The Cold War did not break out into nuclear Armageddon because both sides feared nuclear extinction,  what is called MAD (mutually assured destruction). The Soviet Union possessed huge military strength, but its economy was badly managed and the system collapsed in 1991. This suggests that rivalry will play out from a combination of very different factors. It was the rise of Brexit and Trumpism that caused Armenian President Armen Sarkissian, a physicist by training, to call for the need for “quantum politics” to tackle today’s challenges.

In his view, “the pandemic is accelerating the transformation of the classical world of the 20th century and before — where organised forms of connectivity mattered — into a quantum world where change is faster and more unpredictable, and can be more random. To fight pandemics, manage financial crises and other risks, we need to change not only our lifestyle but our perspective. If we start thinking about this world as a quantum world, we will find the logic behind events and be able to predict them with some degree of probability”. 

Quantum thinking does not mean that there is no logic or pattern to what appears to be chaos. The linear, mechanical and monist classical view in economics that has dominated Western thinking is deductive, static and wrong in a world where abrupt change and uncertainty are dynamic and non-linear.

Ideologically, the US thinkers look for the silver bullet — the “first best solution” to all problems — as shown in Trump’s reliance on the vaccine to solve the pandemic. The political consensus within the country is broken because both sides demonise each other, just as they are united in demonising China, socialism or any ideology or religion that they disagree with. Monism believes in perfection of the “One”, the best, brightest, pure, supreme power that will not tolerate challenges from diversity. 

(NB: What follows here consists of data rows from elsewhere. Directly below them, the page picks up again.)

# type III transforming growth factor beta receptor binding (GO:0034714)

Organism: Mus musculus
Source: miEAA, GO Annotations indirect mature

microRNAs (25):
mmu-miR-1192, mmu-miR-130b-3p, mmu-miR-141-3p, mmu-miR-145a-5p, mmu-miR-181b-5p, mmu-miR-196a-5p, mmu-miR-196b-5p, mmu-miR-199a-5p, mmu-miR-200a-3p, mmu-miR-2136, mmu-miR-23a-3p, mmu-miR-23b-3p, mmu-miR-29b-2-5p, mmu-miR-29b-3p, mmu-miR-31-5p, mmu-miR-324-3p, mmu-miR-335-3p, mmu-miR-340-5p, mmu-miR-425-5p, mmu-miR-466d-5p, mmu-miR-466i-5p, mmu-miR-466k, mmu-miR-466l-5p, mmu-miR-495-3p, mmu-miR-9-5p
Organism: Homo sapiens
Source: Harmonizome dataset COSMIC Cell Line Gene Mutation Profiles
Set type: cell line
Association: gene-cell line associations by mutation of gene in cell line
Measurement: gene mutation by data aggregation

Genes (664):
ANKRD13B, GPR183, OR2T4, TCOF1, MRPL19, ZBTB6, LIPM, ULK2, CDC123, NUTM2G, SAMD8, LGR5, CHD1, SUN1, ENO1, WWP1, DGKE, ZBTB16, MAP3K7, TNS3, IFT172, TXNDC9, PDCD10, RHOC, USH2A,
BRWD1, TAS2R14, OR4F6, PER2, CMA1, S100B, CADM3, DYRK3, EPHA10, SCUBE2, ZZEF1, SLC27A3, MRPS30, SFTPC, DLC1, OC90, PAN2, ST6GALNAC2, CHST9, GULP1, MYO15A, CTNND2, PCSK7, PRKAB2, DPP6,
APOA4, CACNA2D2, NOD1, SLC12A4, OR7C1, ANKRD13C, PTPRO, PSPC1, ABCA13, PTPRU, ASB10, MTCL2, ADCY4, FBN2, KLB, OR5W2, KCNIP2, PXDNL, KLHL26, TTC14, RHBDF1, SVIP, ZHX1, TNIK, LGALS12,
ALKBH6, ASCC3, KRTAP13-1, MYO1E, APPL1, RAB40B, KMT2C, PEBP4, ST6GALNAC4, KCNQ5, CLCNKB, ZFPM2, GZF1, KAT6A, SEC31B, AP3B1, PIP4K2B, KIF12, SLC35B3, FAT2, RHBG, MUS81, CTHRC1, ZDBF2, NPTX1,
MEPCE, JUP, SP2, HEPACAM2, NPFFR2, MCC, SLC26A9, NLRP8, AP3D1, PSCA, TANK, DCAF4L2, MYO19, RRM1, EPB41L4A, CAST, DNM2, HADH, ZNF668, BCAT1, EHMT2, POC5, SV2A, DST, DEFB129,
UNC13D, CDCA8, ZNF547, RP2, TTF2, OR4S1, ELP2, DSG1, CYP4F11, KRT26, ZFC3H1, PIK3CB, SYT16, OTOF, NBEAL1, ODC1, CHRM3, HYDIN, OR51A4, HTR3A, TRANK1, TUT7, TEKT4, OR4C13, EXOC2,
ME3, AFF4, CASTOR3P, ARMCX2, UCKL1, CARMIL2, IGLON5, PDCD6IP, BAHCC1, CIITA, PKD1, CNTNAP5, PYGL, CNOT4, IGF2BP3, LCP2, RIPOR1, GOLGA8J, BLTP1, GLI2, POGLUT3, TTN, APOB, IRS1, TMEM50A,
KIF20B, CERS1, UNC45B, F7, HRH4, AP3M1, TDRD6, WRN, MKI67, TEP1, ATG2A, KRTAP5-1, TMTC1, COL5A2, GLRA3, AARS2, PCSK2, CCDC148, TGFB1, COL4A1, OR11L1, LRRC43, TGM6, NR5A2, GABRA5,
LRGUK, ZNF142, PELP1, TRIOBP, SSTR4, CD37, RTTN, SYNE2, NAV1, CAMTA1, TCP1, KCNU1, KEL, OLFML2A, GSPT2, MAGEB4, CD300LG, CPEB4, SPTBN2, CHD3, AMMECR1L, AJUBA, FAM110B, SEC22C, CFAP65,
UQCC1, SRCAP, MSLN, KIAA1328, CEP192, KRT31, TLE6, RIPK2, DRC1, NBPF20, VHL, ITGA2, SF3B5, GNPDA1, MS4A2, DLG2, AKAP9, SPATA21, KCNG1, IFIT5, ADH1B, ANXA11, SLC28A1, PNMA8A, DRC9,
CMYA5, SNX5, DSC1, SLC4A1, PTP4A2, UBR4, PAFAH2, PLA2R1, SH2B1, SEMA6B, PPP6R3, ARID3C, TMOD1, TFR2, CUL7, BTBD7, AMPH, OBSCN, CARM1, SMARCA4, GLCE, CHD4, ITGA1, CCNT2, TRIM39,
SAMD11, SDK2, KRT8P11, SHMT2, EZH2, GOLGA2, GPRC5D, SLC6A16, KPRP, COL11A1, UNK, SOX11, DSC2, DHX58, ZNF175, ATPAF1, ITSN1, HBS1L, TP53, RBM22, GLRA1, COQ10A, KLRB1, TTC21B, TNKS2,
SALL3, ECHS1, NRCAM, MTMR3, PLK2, DCAKD, MST1, DENND2B, EPHB6, NPHP4, ITPR2, ZIM2, KBTBD7, CLSTN3, EXOC7, HIF1A, SH3RF2, PRRC2B, REEP6, ZNF512B, TRIM33, CETN3, STEAP1, HKDC1, RBM27,
MMS19, ZFR2, GCN1, SIL1, NEK5, TAF6, NSMAF, SULT4A1, STAG1, ATP6V1G2, FBXW10B, WRAP73, MSANTD1, SYTL2, TRIM54, TDRD12, NXF5, PEAK1, XKR3, COL18A1-AS1, KIR2DL4, ZNF518A, NF1, THBS4, TAAR2,
SERGEF, OR6C65, CAPRIN2, BACE2, SREK1IP1, PLA2G2C, DUOX1, DOT1L, SLC38A7, ASPSCR1, RSBN1L, SLC16A5, LIPT1, QSER1, RPL10A, COL6A1, TIMP3, STXBP2, TAOK2, INTS10, MACO1, EML6, NPC1L1, TEX12, TOX4,
HERC2, ATCAY, UNC79, MMRN1, INO80D, SKI, ABL1, BHMT2, ADAM30, UVRAG, XPOT, KAT6B, C4A, ZSCAN18, NAA15, FBXW10, MC5R, RIN1, GPR176, HHIPL2, HMMR, PRAM1, STK36, FRMD3, ADNP2,
SYN2, IL33R, EIF3I, ADGRF5, FLRT3, HYKK, DISP1, PEX7, DNAH10, ZC3H13, FAT1, ITIH5, MYH8, AP3B2, WWP2, PARVA, TMOD4, LIPN, ADAM20, TSC2, ERO1B, PTCHD3, SYNE3, HS3ST5, NCKIPSD,
MLH1, RALY, PROX1, NUTF2, SPAST, C5, KLF11, OLFM4, CHGB, CHRNB4, SHISA6, NR1I2, DNAH5, PRRC2A, NDUFB9, RYR2, SPTB, ABCA5, MOGAT2, FLG2, NSMCE2, SLC24A4, PCDH7, PAK2, YARS1,
FER1L5, MAS1L, CARMIL1, OR9K2, DIRAS1, ATG9B, ADGRG4, PIGO, CPQ, TBC1D22B, CSPG5, C4B, MARF1, CR2, UBE2D4, AFAP1L1, CDC42BPA, TPP1, LMAN2, DOP1A, RXFP2, CAND1, COL4A2, NEK1, DOCK11,
AGAP2, FKTN, IL3, ZNF395, FOLH1B, KIF3C, NBPF14, TMEM39B, HSP90B1, FAT3, ATR, PADI1, ZNF44, USH1G, MEGF10, SCN11A, MGA, RBMXL3, ZFHX4, SRBD1, MPL, OR1D5, APOA1, ZNF532, ATAD5,
RBBP6, PIGN, DYNC1H1, FGL1, ZFYVE1, STXBP6, TCTN1, CCDC93, NHSL1, NAV3, KLHL2, MRPL20, NOD2, PCDHGB3, PLEC, ARIH2, ABTB1, TAS2R31, KCNJ9, ZNF587, ACSS1, THAP9, SPAG16, DMTF1, CCKBR,
KCNJ1, ANK3, GAL3ST3, PIK3C2B, CUL3, NAA40, CELA3B, ROS1, PPFIBP2, TAFA3, PILRB, TMCO4, ZNF436, ADGRV1, APC, NARS2, IFT70B, IGSF9, CASP8AP2, TREML4, RPL37A, LNPEP, GABBR1, ATAD2B, ADAMTS13,
ADAMTS20, DDX51, PLEK, SPEN, RBM12B, KMT2A, GJA3, RDH11, RBM4B, NR0B1, PLXNA1, MANBA, INPPL1, SS18, FUBP1, JAG2, LOXHD1, ZZZ3, SMG1, EMC1, SIRT7, RPGRIP1, NR2C1, PRRC1, MSS51,
MIGA1, DEK, DRGX, CAV2, GRAMD4, TMCO6, HGFAC, ATP8B1, IER5, STK17B, ARHGAP29, EGF, VSIG1, ESYT2, PBRM1, IPO7, PDE4DIP, MMP21, JAKMIP2, PAAF1, IL6R, ABLIM2, CTNNA3, SLC28A3, MYT1L,
IQCE, HCLS1, SLC9A8, ZKSCAN5, PIGT, ZKSCAN1, CDC42SE2, USP9X, SEC23IP, GARS1, BLTP2, DCHS2, MMP14, LGR6, FAM111B, PTCH1, PLEKHO1, INF2, SMARCA2, NPAT, KDM8, ZFYVE28, THOC2, NELFE, DHX16,
STAB1, VIRMA, SEC13, SBF2, ZNF345, GCM1, ARHGAP25, ATAD2, RAB11FIP3, ATP6V0D2, RUNX3, FBXO34, FCRLA, CHRNA6, TACC2, ARHGEF2, RIMS2, DDX60, ANK2, ACTC1, AFG3L2, TAF1, CUBN, VWA3B, ITPR3,
TEPSIN, PIKFYVE, SGCE, FGF11, CASR, PPOX, MYH14, TBC1D31, SLC39A11, THG1L, MICAL1, PNPLA6, ACVR2A, FKBP1C

Set: RCC-FG2
cell line derived from kidney (Catalogue of Somatic Mutations In Cancer)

The linear view is that the dollar will weaken, interest rates will remain low, and inflation will not return, but those who understand reflexive markets know that the market works through cycles of boom and bust, fear and greed, panic and stability. Thus, what is happening in the markets is that central banks are engineering liquidity to ensure that financial markets do not collapse, whereas technology is changing lifestyles so quickly that no one knows how to value technology stocks. The biggest bubble in the world is currently Bitcoin, which challenges even the role of central bank fiat money as a means of payment and store of value.

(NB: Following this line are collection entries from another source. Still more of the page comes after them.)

Organism: Homo sapiens
Source: Harmonizome dataset GEO Signatures of Differentially Expressed Genes for Diseases
Set type: disease perturbation
Association: gene-disease associations by differential expression of gene following disease perturbation
Measurement: gene expression by microarray

Increased expression (300):
TUG1, HGD, EXOSC10, GAA, H2AZ1, MINK1, YTHDF1, MAGEA6, KPNA2, MICB, DNAJC15, IMPDH2, PDLIM1, DAG1, MYH10, HYAL1, RAN, TGOLN2, LRRC40, EFHD2, NUSAP1, VPS26A, IGFBP7, TARS1, ESYT1,
GOT2, TGFBI, NR1D2, ARMCX6, IQGAP2, GPC3, ACTR1B, PBK, DDR1-DT, NSFL1C, KIF3C, POU4F1, STMN1, ITGAE, UNC50, CPNE1, GSDME, CDC23, GATAD2A, NXN, H2BC3, CAPZB, SNRPA, KIFC1, RPL34,
WBP1L, USP1, ITPR3, FOXRED2, TAF10, HIF1AN, NUP43, C1orf115, HIPK1, PPIC, RABL2A, EHBP1, KIAA0930, MAPK3, SPINT3, RELN, TESC, TOP2B, COMT, ANGEL2, PPP1CB, RYBP, ANXA3, ASPM, SAE1,
PIGT, PSMB1, NAP1L1, KARS1, RPS24, SNRPD3, RNASEH2A, DROSHA, SLC47A1, ANXA5, PYCR1, MAD2L1, LMNB2, ADSL, KANK3, CCNL1, RALGPS1, SAP30BP, FTSJ3, EIF3D, MMRN2, SEPHS2, CSE1L, HSP90AA1, EPS8L2,
PRR14, CNIH3, SIGMAR1, ATP6V1E1, TRPV1, PLEKHB2, PYGM, MVP, ZNF410, TMEM106C, GNAI3, HAT1, PPWD1, CDC20, RPLP0, DDX5, PPP4C, TRIM13, TMEM147, CSGALNACT2, GATAD1, NDUFAB1, GPR137B, PLK1, CRIPTO,
BECN1, TK1, APEH, EIF1AX, TMBIM6, RBM34, ANXA11, MAPRE1, HMGA1, ABCC6, PIP4K2B, HNRNPUL1, CRYAA, RPS13, LSM4, GYG1, ANXA9, CHMP3, LSM14A, CCT5, USP7, MAGEA3, ACOX1, TMEM51, A2M,
MORC4, ANXA4, DARS1, RCN2, RDX, GSK3B, MRPL58, ABCC10, ERGIC2, CYB5R3, ACTN4, LAMC1, NGRN, KLHL7, ACSL1, HYAL2, PHLDA1, SLC2A6, RNH1, TSTD2, YES1, COL9A3, GALNT1, DCPH1, SERPINE2,
PNPLA3, EZR, ABAT, EIF4A3, RUFY3, RAE1, FSCN1, CCT6B, PSMD6, RPS20, EPB41L2, CREG1, PCDHGA8, ZMYM4, NDUFA6, KIF20A, GRB2, ACTR1A, HMMR, PTPRF, EIF5, MSH2, GABARAPL3, MAPK10, GRN,
ZSWIM4, PON2, AKAP1, LPGAT1, HNRNPH1, ODAM, CA5A, SYF2, CDIPT, COL4A5, PSMC5, SRSF7, BUB3, POTEKP, AGPAT1, GLT8D1, ADAM5, TMCO1, MFHAS1, CSTF1, KIFBP, RAD23B, GIT2, HSPA4, SMARCA5,
MRPL39, MELK, TXNDC15, PPIF, RHOBTB1, COX4I1, SLC38A1, EHD2, CTSC, CIRBP, CYB5A, ZNF207, SERPINA1, ARL6IP1, MRPL40, MYO10, PLEK2, MAP2K3, ZMYND11, CCNB1, PTPN2, NUP85, TPM1, S100A6, ILF3,
DNAJA1, ZBED1, DNMT1, GSTT1, ANKMY2, MTNR1A, HMGB2, BZW2, ZIC4, LASP1, TAF2, SPATA20, CRELD2, NDUFB1, DENR, SMC6, GGT1, PGC, MCF2L, CRK, C1RL, TXN, DPP8, FBXO7, NUP153,
RCAN1, CADM1, TALDO1, ASF1B, LRPAP1, LYPLA2, SAP130, ANXA7, CERK, TOR1AIP1, TOP1, ZMPSTE24, SYNE2, CYFIP2, RXRA, NDFIP1, AREG, PRORP, RAD23A, CLCN3, ABCD3, CDK11A, IL32, COX7CP1, SDC1

Decreased expression (300):
EGR1, L3MBTL1, PTP4A3, FCN2, ARHGEF11, GSDMB, ITSN1, SHROOM2, ESRP1, TNFSF10, AGR2, RMND5B, EGLN3, TAF6L, RIN3, FABP1, TRIM62, ST6GAL1, PLA2G2A, CLN5, CD70, MAP2K4, EEF1B2, BCL11A, CAPN10,
RCAN3, ATG4B, SEPTIN6, SEMA3F, RPL22L1, CTDSPL, XYLB, ADGRG3, LOC100505650, OBSL1, U2AF2, ANGPTL7, SIRPG, ABCF2, NFYC, DEF6, CYLC1, IL1RN, PLSCR2, RNF126P1, CYP27A1, LPAR2, SCAP, RPS6, MTA2,
WNT2B, GRIN2C, SPSB3, TNFRSF25, APOM, HACL2, ZNF324, CLTB, ZMYM6, PVT1, FGF4, CLEC4M, PPT2, DLG3, SLC24A1, IL15RA, GK, MYO9B, FUT3, INPP5D, OGT, ZNF606, ICAM2, CXCR3, JPH2,
MYOD1, HIF3A, RAPGEF4, BRF1, PRRG3, RPS6KA3, SERF2, NRL, CCN5, CRCT1, NADK, FOXP3, IFT46, GRP, PADI1, LRP1, HSPD1, PMVK, NEUROG1, SLC7A7, EXOC7, EXOSC4, KHNYN, C1orf216, DUSP14,
IL18BP, AQP6, FRMD4B, CCDC28B, ZNF574, PAX7, HAS1, ARRB1, HINT1, DOCK6, APOA4, SULT1A1, SARDH, SMAD5-AS1, FBXL18, CLCA2, CBLC, PLPPR3, RAB35, MYL6B, GRB10, FOXC2, ACHE, CRX, MYDGF,
RAF1, SPANXA1, BORCS6, TJAP1, RBPMS, SLC16A5, MYCN, ENO1, TELO2, SPTBN4, UPF1, MAU2, SLC35F2, CAMK2G, CBARP, NPAS2, KATNB1, BMP10, CUBN, ZNF821, GPR12, GRM8, CRMP1, FAM114A1, SCN1B,
OR7E24, CNOT3, DDX19A, CRHR1, CACNA1I, ADGRB3, PPIE, RANBP3, INTS5, ARMC2, GMPPA, C3orf52, PNN, SLC12A8, STAT5B, KRI1, NECAP1, MYCT1, CLN6, PEX11A, MYO1F, DUSP8, LAGE3, GSTZ1, PILRA,
PRKCZ, AGTR2, NCKAP1, TMEM94, IDH1, THOC1, LAMA2, CEMP1, KRT35, ASIC4, PTPRH, PON3, LRIT1, SOCS3, PARD6A, PIK3R2, RNF186, RAPGEF3, INHBA, NALF2, FZD5, TRMT1, STK38, ARL2BP, ELOVL2,
NDRG2, PRPF6, FYN, MAST2, ADAM8, MTMR1, MXD1, TTLL5, MRC2, TNFRSF13B, DTYMK, CUL2, EPB41L4A, HTATSF1, ATP5MC3, SLC19A1, HOXD3, FKBP8, CYBB, WNT4, TP53I13, THG1L, SLC25A51, TRPM3, TMEM140,
PHACTR4, IGFALS, NRIP2, RNF19A, PRDX1, KHK, GRAP2, LILRA3, NR5A2, SNX13, KIR2DL4, PNISR, CSF3, AGER, TRADD, UBE2M, PCSK5, PPP3CC, PDCD1, SIX2, EHD3, LIN7A, CPT1B, PPP1R37, CLEC11A,
MSL3, PQBP1, SLC39A14, CTDP1, ATRNL1, HP1BP3, ENDOU, PRRX2, DNASE2B, CACFD1, FAM53B, CARD10, PPP1R7, KBTBD11, NOP53, DUSP7, SNCG, AAAS, PIN1P1, TTC28, TCAP, LRP2BP, LPP, SCN5A, CDK10,
CDH11, MAG, AFP, PNPLA6, ODC1, SGSM2, SNX15, TLN2, BAG1, ST7, CCKBR, ZFYVE21, DCHS1, IL12A, HIP1R, SEC22B, BDH1, PAK4, TM6SF2, JAG2, FAM215A, POU5F1P3, TSC2, FBXO22, NT5M

Gene list: Hepatitis C infection_Hepatocyte_GSE2067
Study: GSE2067
Link: http://www.ncbi.nlm.nih.gov/geo/query/acc.cgi?acc=GSE2067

As John Maynard Keynes correctly surmised, investing is like a beauty contest in which it is not who you think is the prettiest contestant, but what the market considers is the winner. The consensus assumption is that the reserve currency central bankers will continue to print money to keep markets up. But what if that assumption is wrong?

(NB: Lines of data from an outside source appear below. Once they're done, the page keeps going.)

Organism: Homo sapiens
Source: Enrichr library PanglaoDB Augmented 2021
Set type: marker genes of a cell type
Resource: https://panglaodb.se/

Genes (112):
PTPRC PLEK FCGR3A ALOX5AP CEACAM4 HCK RGS18 CD244 FCER1G CLEC12A HK3 IGSF6 S100A9 MPEG1 SNX20 CD48 CYTH4 NCF1B SASH3 CYTIP LILRA2 FCN1 GPR65 FPR1 NCF2
DOK2 CD86 LRRC25 JAML TLR8 LILRA3 TNFRSF1B ARHGAP30 C5AR1 LY86 IL4R PARVG LILRA6 NCF1 GAPT TIPE2 ADGRE1 ITGAX SIGLEC9 CSF2RB LYZ CLEC7A ITGAL C1orf162 AQP9
SIGLEC7 CSF3R SIGLEC14 CD300LB CD53 S100A4 APOBR FGD2 NCF1C MCEMP1 AIF1 CD300A CTSS LILRB2 ADGRE3 ITGB2 CD1D LILRA5 CD33 S100A8 LST1 CD300LF SIRPB2 NCF4 CLEC4D
AOAH TAGAP VNN2 BIN2 PIK3R5 SIGLEC5 EVI2B TREM1 MYO1F S100A12 CCR5 CXCR1 CD300C LILRA1 RNASE6 C11orf21 FUT4 SPI1 PTAFR FPR2 TYROBP CCR1 CFP LCP2 PSTPIP1
FGR ITGAM CEACAM8 MNDA CCR2 CD80 FCGR3B LILRB3 DPEP2 NFAM1 CYBB ICAM1

Gene set: Myeloid-derived Suppressor Cells
Organism: Mus musculus
Source: Alliance of Genome Resources disease annotations
Evidence codes: IEA electronic annotation; TAS traceable author statement

Associated genes (2):
- Myoc (myocilin): implicated via orthology, IEA based on MYOC (Hsa)
- Pax6 (paired box 6): implicated, TAS (Pax6<tm2Pgr>) PMID:20538882

Disease: juvenile glaucoma
A primary open angle glaucoma early age of onset, rapidly progressive with more severely elevated and fluctuating intraocular pressures.
Identifier: DOID:1068
Synonyms: Glaucoma 1, Open Angle, A; glaucoma of childhood; GLC1A; MYOC-RELATED CONDITION
Parent terms: is a autosomal dominant disease; is a primary open angle glaucoma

Clearly, world views are shaped by ideology, which itself rests on assumption and beliefs that may not align with the facts. Science and logic do not work in an era when emotion and conspiracy theories have currency with nearly half the population. This is why value investing is competing with momentum investing, and no one knows how and when the tide will turn.

World Bank chief economist Carmen Reinhart thinks that the pandemic is morphing into a “quiet financial crisis”. Globally, financial institutions’ balance sheets are damaged, and only patched up with regulatory forbearance and central bank liquidity. If the real economy continues to worsen from periodic lockdowns, then financial crises cannot be avoided, at least at the local or national level. Financial crises are never quiet, because in inter-locked and inter-dependent financial markets, contagion will be virulent.

The contest of the century does matter, because if financial crises or conflicts break out, who is left standing matters.

We shall soon see whether the Year of the Bull will turn out to be a Bear.


Tan Sri Andrew Sheng is a former central banker and financial regulator. The views expressed here are his own.